Summary: The draft offset guidelines 2020, with revamped features, is a bold attempt by the MoD to attract technology and investment and promote the export of major defence items. However, the guidelines could be further fine-tuned to keep the focus tight on their larger objectives. In particular, the MoD may consider further refining features pertaining to the applicability of offsets to IGA/FMS procurement, quantum and threshold of offsets, specific offsets through the RFP mode, banking provision, negative multiplier, methodology for value addition, the FDI cap and, more importantly, the offset management.
The draft Defence Procurement Procedure 2020 (DPP-2020), released on March 20 for public comments, has made a substantial revision to the offset guidelines.1 The focus of the new offset guidelines is export of major defence items and investment and technology transfer. Will the new guidelines be a game-changer in the Ministry of Defence’s (MoD) efforts at building a strong arms industry, or require further fine-tuning to achieve the aforementioned objectives?
The draft offset guidelines come in the wake of MoD’s experience in handling over 50 offset contracts signed until now. These contracts, signed under various DPPs since 2005, are valued nearly $12 billion and likely to be fully executed by 2024. The experience of managing these contracts is likely to have weighed heavily in effecting the change in the draft guidelines. Though the MoD’s experience in handling all signed offset contracts is not available in the public domain, some idea could be formed from the key findings of a study undertaken by the Manohar Parrikar Institute for Defence Studies and Analyses (MP-IDSA) on behalf of the Department of Defence Production (DDP).2 As per the findings of the study, which were conveyed by the MoD to the Parliamentary Standing Committee on Defence, about 87 per cent of the offsets went to 15 Indian Offset Partners (IOPs), who in turn also benefited from repeat orders placed on them by the same offset providers. Moreover, more than 90 per cent of the offset obligations were discharged through the purchase of goods and services, with a few takers for the technology and investment which are considered more beneficial to the local industrial development.3 Evidently, the previous guidelines neither helped in any meaningful expansion of the defence industrial base nor the industry’s technological or infrastructural development. In other words, the previous guidelines were not fully up to the expectations of the MoD. This could be one of the main causes of change in the draft guidelines.

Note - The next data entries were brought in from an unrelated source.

* O6P43_017217: Nucleoside diphosphate kinase family protein [K00940; EC 2.7.4.6]
* O6P43_001548: Nucleoside diphosphate kinase family protein [K00940; EC 2.7.4.6]
* O6P43_030769: Nucleoside diphosphate kinase [K00940; EC 2.7.4.6]
* O6P43_022587: Nucleoside diphosphate kinase [K00940; EC 2.7.4.6]
* O6P43_007515: Mitogen-activated protein kinase kinase [K20606; EC 2.7.11.25]
* O6P43_011113: Mitogen-activated protein kinase kinase [K20606; EC 2.7.11.25]
* O6P43_008917: Mitogen-activated protein kinase [K20607; EC 2.7.12.2]
* O6P43_018614: Mitogen-activated protein kinase [K20535; EC 2.7.11.24]
* O6P43_016207: Mitogen-activated protein kinase [K20535; EC 2.7.11.24]
* O6P43_022023: Mitogen-activated protein kinase [K20537; EC 2.7.11.24]
* O6P43_007208: Ethylene receptor [K14509; EC 2.7.13.-]
* O6P43_007693: Ethylene receptor [K14509; EC 2.7.13.-]
* O6P43_010816: Ethylene receptor [K14509; EC 2.7.13.-]
* O6P43_011274: Ethylene receptor [K14509; EC 2.7.13.-]
* O6P43_029964: Ethylene receptor [K14509; EC 2.7.13.-]
* O6P43_003256: Ethylene receptor [K14509; EC 2.7.13.-]
* O6P43_021454: Ethylene receptor [K14509; EC 2.7.13.-]
* O6P43_008711: Protein kinase [K14510; EC 2.7.11.1]
* O6P43_009518: CTR1-like protein kinase [K14510; EC 2.7.11.1]
* O6P43_005884: CTR1-like protein kinase [K14510; EC 2.7.11.1]
* O6P43_024817: Protein REVERSION-TO-ETHYLENE SENSITIVITY1 [K20726]
* O6P43_019090: protein REVERSION-TO-ETHYLENE SENSITIVITY1 [K20726]
* O6P43_015908: protein REVERSION-TO-ETHYLENE SENSITIVITY1 [K20726]
* O6P43_033655: Protein REVERSION-TO-ETHYLENE SENSITIVITY1 [K20726]
* O6P43_034232: putative Copper-transporting atpase P-type [K17686; EC 7.2.2.8]
* O6P43_024194: putative Copper-transporting atpase P-type [K17686; EC 7.2.2.8]
* O6P43_028144: Copper-transporting ATPase [K17686; EC 7.2.2.8]
* O6P43_019143: Copper-transporting ATPase [K17686; EC 7.2.2.8]
* O6P43_012333: Copper-transporting ATPase [K17686; EC 7.2.2.8]
* O6P43_013400: Copper-transporting ATPase [K17686; EC 7.2.2.8]
* O6P43_008459: Mitogen-activated protein kinase kinase [K20604; EC 2.7.12.2]
* O6P43_005229: Mitogen-activated protein kinase kinase [K20604; EC 2.7.12.2]
* O6P43_000105: ETHYLENE INSENSITIVE 3-like 3 protein [K14514]
* O6P43_028125: ETHYLENE INSENSITIVE 3-like 3 protein [K14514]
* O6P43_020868: Ethylene insensitive 3 family protein [K14514]
* O6P43_014612: Ethylene insensitive 3 family protein [K14514]
* O6P43_023226: Ethylene insensitive 3 family protein [K14514]
* O6P43_010287: Ethylene-insensitive protein 2 [K14513]
* O6P43_006658: ethylene-insensitive protein 2 [K14513]
* O6P43_002379: EIN3-binding F-box protein 1-like [K14515]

The draft has made a number of fundamental changes in the offset guidelines, including the objectives which are now much more focused on defence industrial promotion. The development of two synergistic sectors – the civil aerospace and internal security, which were part of the offset guidelines since DPP-2011, is no longer a core objective in the new guidelines.
Changes have also been made in the avenues for the discharge of offsets, the eligibility of IOPs to partner with foreign original equipment manufacturers (OEMs) for the fulfilment of latter’s obligations, the list of items permitted for the discharge of offsets, and the multiplier applicable in transactions under different avenues (see Annexes 1 and 2 for the key features of the offset guidelines of Draft DPP-2020 and DPP-2016).

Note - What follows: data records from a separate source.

Kaladp0102s0057 Kaladp0037s0287 Kaladp0058s0387 Kaladp0748s0039 Kaladp0085s0046 Kaladp0024s0089 Kaladp0027s0038 Kaladp0292s0013 Kaladp0037s0196 Kaladp0063s0024 Kaladp0095s0093 Kaladp0039s0588 Kaladp0068s0304 Kaladp0016s0217 Kaladp0008s0609 Kaladp0004s0005 Kaladp0008s0798 Kaladp0067s0058 Kaladp0003s0027 Kaladp0079s0001 Kaladp0082s0001 Kaladp0040s0294 Kaladp0008s0315 Kaladp0071s0316 Kaladp0087s0195
Kaladp0001s0298 Kaladp0040s0591 Kaladp0098s0044 Kaladp0040s0389 Kaladp0048s0965 Kaladp0092s0131 Kaladp1304s0016 Kaladp0085s0124 Kaladp0060s0430 Kaladp0048s0607 Kaladp0023s0085 Kaladp0036s0169 Kaladp0080s0016 Kaladp0098s0259 Kaladp0098s0148 Kaladp0047s0053 Kaladp0012s0023 Kaladp0022s0158 Kaladp0020s0221 Kaladp0022s0227 Kaladp0040s0010 Kaladp0042s0034 Kaladp0098s0045 Kaladp0047s0155 Kaladp0050s0071
Kaladp0442s0018 Kaladp0020s0013 Kaladp0072s0082 Kaladp0039s0190 Kaladp0040s0575 Kaladp0050s0156 Kaladp0016s0345 Kaladp0095s0164 Kaladp0015s0179 Kaladp0018s0287 Kaladp0010s0051 Kaladp0050s0100 Kaladp0095s0163 Kaladp0345s0001 Kaladp0018s0175 Kaladp0413s0001 Kaladp0059s0074 Kaladp0008s0771 Kaladp0053s0660 Kaladp0095s0089 Kaladp0090s0068 Kaladp0018s0119 Kaladp0046s0162 Kaladp0045s0528 Kaladp0418s0016
Kaladp0082s0032 Kaladp0071s0393 Kaladp0071s0029 Kaladp0037s0332 Kaladp0064s0147 Kaladp0010s0122 Kaladp0033s0149 Kaladp0045s0513 Kaladp0057s0053 Kaladp0045s0122 Kaladp0012s0037 Kaladp0037s0214 Kaladp0098s0186 Kaladp0534s0001 Kaladp0039s0410 Kaladp0055s0146 Kaladp0008s0400 Kaladp0095s0153 Kaladp0086s0031 Kaladp1192s0015 Kaladp0099s0002 Kaladp0066s0033 Kaladp0098s0220 Kaladp0091s0095 Kaladp0008s0802
Kaladp0034s0041 Kaladp0442s0054 Kaladp0055s0535 Kaladp0032s0419 Kaladp0079s0150 Kaladp0058s0429 Kaladp0081s0048 Kaladp0081s0013 Kaladp0036s0247 Kaladp0011s0105 Kaladp0095s0734 Kaladp0054s0040 Kaladp0068s0320 Kaladp0074s0016 Kaladp0011s0567 Kaladp0955s0006 Kaladp0158s0010 Kaladp0048s0555 Kaladp1042s0001 Kaladp0043s0041 Kaladp0008s0295 Kaladp0004s0013 Kaladp0098s0253 Kaladp0011s1211 Kaladp0086s0001
Kaladp0008s0057 Kaladp0055s0082 Kaladp1221s0035 Kaladp0278s0034 Kaladp0037s0318 Kaladp0076s0031 Kaladp0039s0251 Kaladp0034s0197 Kaladp0058s0073 Kaladp0028s0087 Kaladp0039s0401 Kaladp0043s0266 Kaladp0040s0375 Kaladp0053s0064 Kaladp0011s0434 Kaladp0084s0048 Kaladp0002s0057 Kaladp0026s0065 Kaladp0095s0182 Kaladp0048s0156 Kaladp0019s0012 Kaladp0076s0360 Kaladp0024s0746 Kaladp0038s0027 Kaladp0577s0014
Kaladp0053s0334 Kaladp0630s0035 Kaladp0030s0126 Kaladp0046s0223 Kaladp0043s0013 Kaladp0096s0077 Kaladp0047s0230 Kaladp0021s0072 Kaladp0045s0184 Kaladp0170s0002 Kaladp0062s0135 Kaladp0024s0195 Kaladp0048s0148 Kaladp0809s0077 Kaladp0055s0291 Kaladp0029s0134 Kaladp0069s0006 Kaladp0833s0004 Kaladp0022s0131 Kaladp0520s0019 Kaladp0040s0427 Kaladp0022s0047 Kaladp0080s0163 Kaladp0082s0055 Kaladp0039s0347
Kaladp0055s0547 Kaladp0076s0048 Kaladp0068s0300 Kaladp0095s0092 Kaladp0024s0232 Kaladp1001s0006 Kaladp0029s0156 Kaladp0054s0055 Kaladp0554s0002 Kaladp0039s0716 Kaladp0024s0026 Kaladp0048s0536 Kaladp0062s0067 Kaladp0098s0235 Kaladp0008s0183 Kaladp0098s0006 Kaladp0039s0294 Kaladp1000s0001 Kaladp0088s0114 Kaladp0035s0080 Kaladp0001s0263 Kaladp0057s0036 Kaladp0977s0004 Kaladp0093s0030 Kaladp0089s0099
Kaladp0091s0083 Kaladp0039s0458 Kaladp0037s0398 Kaladp0087s0100 Kaladp0053s0661 Kaladp0008s0061 Kaladp0067s0038 Kaladp0084s0050 Kaladp0011s1079 Kaladp0048s0045 Kaladp0045s0349 Kaladp0076s0078 Kaladp0587s0003 Kaladp0059s0248 Kaladp0060s0341 Kaladp0024s0572 Kaladp0037s0018 Kaladp0043s0037 Kaladp0055s0251 Kaladp0008s0070 Kaladp0062s0155 Kaladp0026s0054 Kaladp0055s0505 Kaladp0607s0012 Kaladp0048s0264
Kaladp0031s0152 Kaladp0031s0173 Kaladp0021s0068 Kaladp0096s0061 Kaladp0095s0202 Kaladp0055s0180 Kaladp0082s0117 Kaladp0101s0188 Kaladp0085s0064 Kaladp0016s0179 Kaladp0028s0091 Kaladp0067s0281 Kaladp0016s0143 Kaladp0055s0324 Kaladp0022s0054 Kaladp0032s0416 Kaladp0278s0024 Kaladp1246s0005 Kaladp0024s0501 Kaladp0072s0011 Kaladp0041s0005 Kaladp0068s0169 Kaladp0037s0290 Kaladp0058s0013 Kaladp0045s0088
Kaladp0101s0146 Kaladp0027s0067 Kaladp0039s0471 Kaladp0006s0035 Kaladp1077s0008 Kaladp0024s0575 Kaladp0031s0171 Kaladp0033s0340 Kaladp0087s0137 Kaladp0012s0082 Kaladp0095s0288 Kaladp0099s0011 Kaladp0022s0007 Kaladp0094s0077 Kaladp0067s0147 Kaladp0098s0131 Kaladp0020s0169 Kaladp0036s0050 Kaladp0092s0210 Kaladp0022s0001 Kaladp0058s0410 Kaladp0059s0048 Kaladp0040s0017 Kaladp0079s0030 Kaladp0053s0386
Kaladp0067s0016 Kaladp0053s0338 Kaladp0008s0786 Kaladp0472s0005 Kaladp1201s0007 Kaladp0863s0030 Kaladp0095s0532 Kaladp0048s0087 Kaladp0027s0074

In comparison to the existing guidelines, the number of avenues for the discharge of offset has been reduced from six to five. The ‘investment in kind’, which was introduced in the DPP-2013, no longer remains a valid avenue. The Transfer of Technology (ToT), first permitted as an avenue in the DPP-2013, has been given a renewed focus by permitting the foreign OEMs to obtain direct credit for ToT to the Indian industry to manufacture eligible items, identifying a list of 49 technologies for acquisition by the government entities involved in design and manufacture of defence items, and modifying the list of technologies reserved for acquisition by the Defence Research and Development Organisation (DRDO).
Accepting a long-standing demand from the OEMs, the guidelines have for the first time allowed the fulfilment of offset discharge by entities other than the main offset provider and its Tier-I sub-vendors on a case-to-case basis. This is likely to enable the main offset providers to use their subsidiaries and other sister companies to fulfil offset obligations on their behalf.
The list of eligible products and services permitted for the fulfilment of offset obligations has been sharply pruned to seven major categories of defence items.4 All the services, except for maintenance and repair and overhaul (MRO) related to aircraft and helicopters, are no longer eligible for discharge of offset obligations. The pruning of the list and confining it to mostly products seems to be driven by the MoD’s desire to promote manufacturing, rather than services, in which India has developed a reasonable level of capability.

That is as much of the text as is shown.